▶ [The input]:

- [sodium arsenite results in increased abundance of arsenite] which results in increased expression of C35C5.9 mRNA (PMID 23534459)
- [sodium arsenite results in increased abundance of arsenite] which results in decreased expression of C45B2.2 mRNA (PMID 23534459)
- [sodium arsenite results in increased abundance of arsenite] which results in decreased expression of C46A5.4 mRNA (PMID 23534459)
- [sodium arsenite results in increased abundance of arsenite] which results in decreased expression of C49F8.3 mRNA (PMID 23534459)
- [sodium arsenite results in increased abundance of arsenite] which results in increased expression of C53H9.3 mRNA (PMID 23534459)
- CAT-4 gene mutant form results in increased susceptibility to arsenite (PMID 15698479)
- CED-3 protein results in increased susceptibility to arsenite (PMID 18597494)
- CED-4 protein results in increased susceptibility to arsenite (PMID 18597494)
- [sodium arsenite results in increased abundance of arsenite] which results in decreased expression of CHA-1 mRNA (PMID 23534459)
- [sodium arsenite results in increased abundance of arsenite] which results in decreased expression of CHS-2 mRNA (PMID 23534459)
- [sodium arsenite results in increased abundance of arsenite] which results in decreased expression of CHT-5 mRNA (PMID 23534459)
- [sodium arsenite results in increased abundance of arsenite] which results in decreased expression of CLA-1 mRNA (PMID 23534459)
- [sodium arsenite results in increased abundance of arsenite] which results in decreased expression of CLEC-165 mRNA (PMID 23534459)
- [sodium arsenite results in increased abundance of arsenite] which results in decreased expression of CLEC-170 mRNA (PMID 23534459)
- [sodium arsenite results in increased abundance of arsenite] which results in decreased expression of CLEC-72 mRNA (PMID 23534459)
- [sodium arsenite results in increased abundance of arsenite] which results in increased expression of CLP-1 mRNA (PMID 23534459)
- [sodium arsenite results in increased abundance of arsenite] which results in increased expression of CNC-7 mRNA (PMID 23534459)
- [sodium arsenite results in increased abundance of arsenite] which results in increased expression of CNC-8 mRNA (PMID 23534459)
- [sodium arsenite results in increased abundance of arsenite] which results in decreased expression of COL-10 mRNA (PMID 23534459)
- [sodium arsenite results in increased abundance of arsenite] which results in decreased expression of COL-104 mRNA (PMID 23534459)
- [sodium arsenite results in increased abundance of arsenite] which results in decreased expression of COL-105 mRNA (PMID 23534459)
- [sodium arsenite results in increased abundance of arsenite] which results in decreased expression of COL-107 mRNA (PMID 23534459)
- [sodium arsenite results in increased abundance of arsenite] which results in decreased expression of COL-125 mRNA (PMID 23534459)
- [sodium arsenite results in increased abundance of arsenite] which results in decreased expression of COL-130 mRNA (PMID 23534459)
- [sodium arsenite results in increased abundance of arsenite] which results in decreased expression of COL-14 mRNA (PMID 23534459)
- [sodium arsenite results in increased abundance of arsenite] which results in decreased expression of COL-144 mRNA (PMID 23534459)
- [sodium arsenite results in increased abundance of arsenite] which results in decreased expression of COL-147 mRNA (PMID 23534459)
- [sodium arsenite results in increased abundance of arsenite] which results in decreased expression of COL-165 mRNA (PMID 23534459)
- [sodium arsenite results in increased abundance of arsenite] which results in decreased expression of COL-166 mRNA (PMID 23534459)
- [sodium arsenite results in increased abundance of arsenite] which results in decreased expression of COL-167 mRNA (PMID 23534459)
* * *
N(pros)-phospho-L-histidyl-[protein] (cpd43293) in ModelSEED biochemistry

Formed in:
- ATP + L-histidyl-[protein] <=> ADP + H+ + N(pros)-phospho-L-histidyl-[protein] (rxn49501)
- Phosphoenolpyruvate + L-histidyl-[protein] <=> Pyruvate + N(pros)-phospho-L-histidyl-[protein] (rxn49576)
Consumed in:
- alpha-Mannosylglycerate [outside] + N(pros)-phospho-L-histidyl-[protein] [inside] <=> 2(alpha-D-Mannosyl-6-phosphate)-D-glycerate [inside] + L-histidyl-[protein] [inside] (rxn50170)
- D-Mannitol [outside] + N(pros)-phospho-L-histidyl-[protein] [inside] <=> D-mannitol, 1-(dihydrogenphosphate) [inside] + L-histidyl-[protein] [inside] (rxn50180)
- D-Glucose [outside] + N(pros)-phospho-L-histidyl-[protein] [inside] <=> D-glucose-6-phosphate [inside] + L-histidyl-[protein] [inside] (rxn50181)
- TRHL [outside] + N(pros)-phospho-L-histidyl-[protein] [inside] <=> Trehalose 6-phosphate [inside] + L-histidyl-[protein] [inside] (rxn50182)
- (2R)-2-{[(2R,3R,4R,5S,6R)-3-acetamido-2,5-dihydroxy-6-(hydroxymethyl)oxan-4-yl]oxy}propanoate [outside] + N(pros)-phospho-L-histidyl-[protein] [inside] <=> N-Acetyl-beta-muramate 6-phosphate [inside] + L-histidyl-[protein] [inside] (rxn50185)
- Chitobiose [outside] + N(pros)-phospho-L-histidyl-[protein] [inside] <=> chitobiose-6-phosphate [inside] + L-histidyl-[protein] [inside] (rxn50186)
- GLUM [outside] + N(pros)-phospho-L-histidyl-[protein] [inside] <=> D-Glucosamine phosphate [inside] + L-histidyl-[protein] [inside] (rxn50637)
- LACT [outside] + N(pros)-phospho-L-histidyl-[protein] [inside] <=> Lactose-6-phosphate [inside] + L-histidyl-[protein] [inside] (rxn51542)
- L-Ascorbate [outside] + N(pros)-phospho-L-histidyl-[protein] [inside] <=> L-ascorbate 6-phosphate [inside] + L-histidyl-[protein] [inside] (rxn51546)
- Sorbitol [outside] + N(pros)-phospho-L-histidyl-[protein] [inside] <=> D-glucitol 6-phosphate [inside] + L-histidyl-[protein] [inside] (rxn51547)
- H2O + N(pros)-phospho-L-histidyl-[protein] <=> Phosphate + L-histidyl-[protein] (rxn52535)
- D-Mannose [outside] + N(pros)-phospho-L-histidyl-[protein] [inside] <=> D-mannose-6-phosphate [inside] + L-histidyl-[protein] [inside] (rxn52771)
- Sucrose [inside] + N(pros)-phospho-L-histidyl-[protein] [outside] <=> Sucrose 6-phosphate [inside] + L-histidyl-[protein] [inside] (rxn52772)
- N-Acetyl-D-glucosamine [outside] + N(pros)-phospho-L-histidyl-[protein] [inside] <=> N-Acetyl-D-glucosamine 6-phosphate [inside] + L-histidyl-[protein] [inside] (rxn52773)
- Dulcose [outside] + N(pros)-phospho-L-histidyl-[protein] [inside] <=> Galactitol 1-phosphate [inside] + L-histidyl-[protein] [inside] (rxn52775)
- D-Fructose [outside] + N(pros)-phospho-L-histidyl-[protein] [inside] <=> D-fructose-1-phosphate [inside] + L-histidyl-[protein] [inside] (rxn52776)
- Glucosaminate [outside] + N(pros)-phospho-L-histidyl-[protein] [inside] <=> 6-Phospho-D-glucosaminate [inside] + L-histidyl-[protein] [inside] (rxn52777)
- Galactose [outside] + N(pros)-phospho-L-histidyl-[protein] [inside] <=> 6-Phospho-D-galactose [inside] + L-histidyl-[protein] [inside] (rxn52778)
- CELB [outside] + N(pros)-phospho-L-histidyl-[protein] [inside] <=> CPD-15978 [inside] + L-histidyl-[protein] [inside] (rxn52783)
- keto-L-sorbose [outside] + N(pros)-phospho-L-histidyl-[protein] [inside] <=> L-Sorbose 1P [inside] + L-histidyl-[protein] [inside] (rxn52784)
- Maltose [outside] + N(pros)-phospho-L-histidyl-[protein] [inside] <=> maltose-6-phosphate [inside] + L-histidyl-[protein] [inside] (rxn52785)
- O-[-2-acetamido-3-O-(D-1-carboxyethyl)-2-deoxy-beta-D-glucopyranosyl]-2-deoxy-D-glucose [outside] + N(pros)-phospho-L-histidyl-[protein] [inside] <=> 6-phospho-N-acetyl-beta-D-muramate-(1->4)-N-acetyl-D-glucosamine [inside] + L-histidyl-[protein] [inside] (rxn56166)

▶ [Task to carry out]:
Please copy, exactly and with nothing else, the lines above beginning at the line that has "- Sucrose [inside]" and ending with the line that has "- N-Acetyl-D-glucosamine [outside]".

▶ [Answer to the exercise]:
- Sucrose [inside] + N(pros)-phospho-L-histidyl-[protein] [outside] <=> Sucrose 6-phosphate [inside] + L-histidyl-[protein] [inside] (rxn52772)
- N-Acetyl-D-glucosamine [outside] + N(pros)-phospho-L-histidyl-[protein] [inside] <=> N-Acetyl-D-glucosamine 6-phosphate [inside] + L-histidyl-[protein] [inside] (rxn52773)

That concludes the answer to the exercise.